Their pilgrimming days largely over, many fishermen have taken the easy way to El Colorado, by car or van. Propping up bars, they knock back glass after glass of fino, the odd sozzled bard singing flamenco to his fellows. The poor sod can hardly be heard for all the deafening loudspeakers blasting hip-hop and rap.
Few pilgrims bother to see who wins the prize for best decorated wagon. Both filled with alcohol and drained of sense, they wouldn’t remember, anyhow. That’s not the point for the pilgrims. For those still able, there’s lots more serious eating and drinking to be done.
And if you’ve had enough to eat and drink, there are novelty straw hats hanging from stalls piled with cheap jewellery, sweets, candies, toys and knick-knacks to buy. Gypsies stalk the site with bunches of balloons. All the fun of the fairground, without the cost of the rides. There are no rides. In the unlikely event of pilgrims on the pillage, knots of guardia civil stand idly by. Meanwhile, those that have made it stagger round congratulating each other for hours. And many more hours with many more congratulations will pass before boarding the bus back to Conil. So good you do them twice. Or three times, in some cases.

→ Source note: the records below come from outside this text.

One subsystem of EMBL GEMs Salibacterium qingdaonense CGMCC 1 6134, a genome-scale metabolic model of Salibacterium qingdaonense CGMCC 1 6134: 4 reactions and 4 genes.
The model file names no subsystems; reactions are grouped by the subsystem or pathway that their identifiers have in BiGG, VMH, KEGG or MetaCyc.

- Betaine aldehyde + H2O + NAD+ => Glycine betaine + 2 H+ + NADH in the cytosol. Betaine-aldehyde dehydrogenase (EC 1.2.1.8), encoded by WP_090925235.1 or WP_090925384.1 or WP_090927036.1 or WP_090928467.1.
- Glycine betaine + L-Homocysteine => L-Methionine + N,N-Dimethylglycine in the cytosol. Betaine-homocysteine S-methyltransferase (EC 2.1.1.5), no gene assigned.
- FAD + H2O + N,N-Dimethylglycine <=> FADH2 + Formaldehyde + Sarcosine in the cytosol. DMGDH, no gene assigned.
- Glycine + H+ + Lipoylprotein => CO2 + S Aminomethyldihydrolipoylprotein in the cytosol. Glycine-cleavage complex (EC 1.4.4.2), no gene assigned.

Genes: WP_090925235.1, WP_090925384.1, WP_090927036.1, WP_090928467.1

Subsystem: Glycine, serine and threonine metabolism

Though on the wane, family traditions are still strong in Andalucia, where parties and fiestas form a large part of life. The generations gather together many times during the year, the romería being just one. And as with most Conil traditions, celebrations go on till midnight and beyond.
But there’s always a price to pay for a real good pilgrimage. Come Monday morning, classrooms and workplaces are noticeably thinner, as devout pilgrims nurse blistered feet, bruised ribs, scratched arms and sore heads.
Now that’s what I call a real pilgrimage.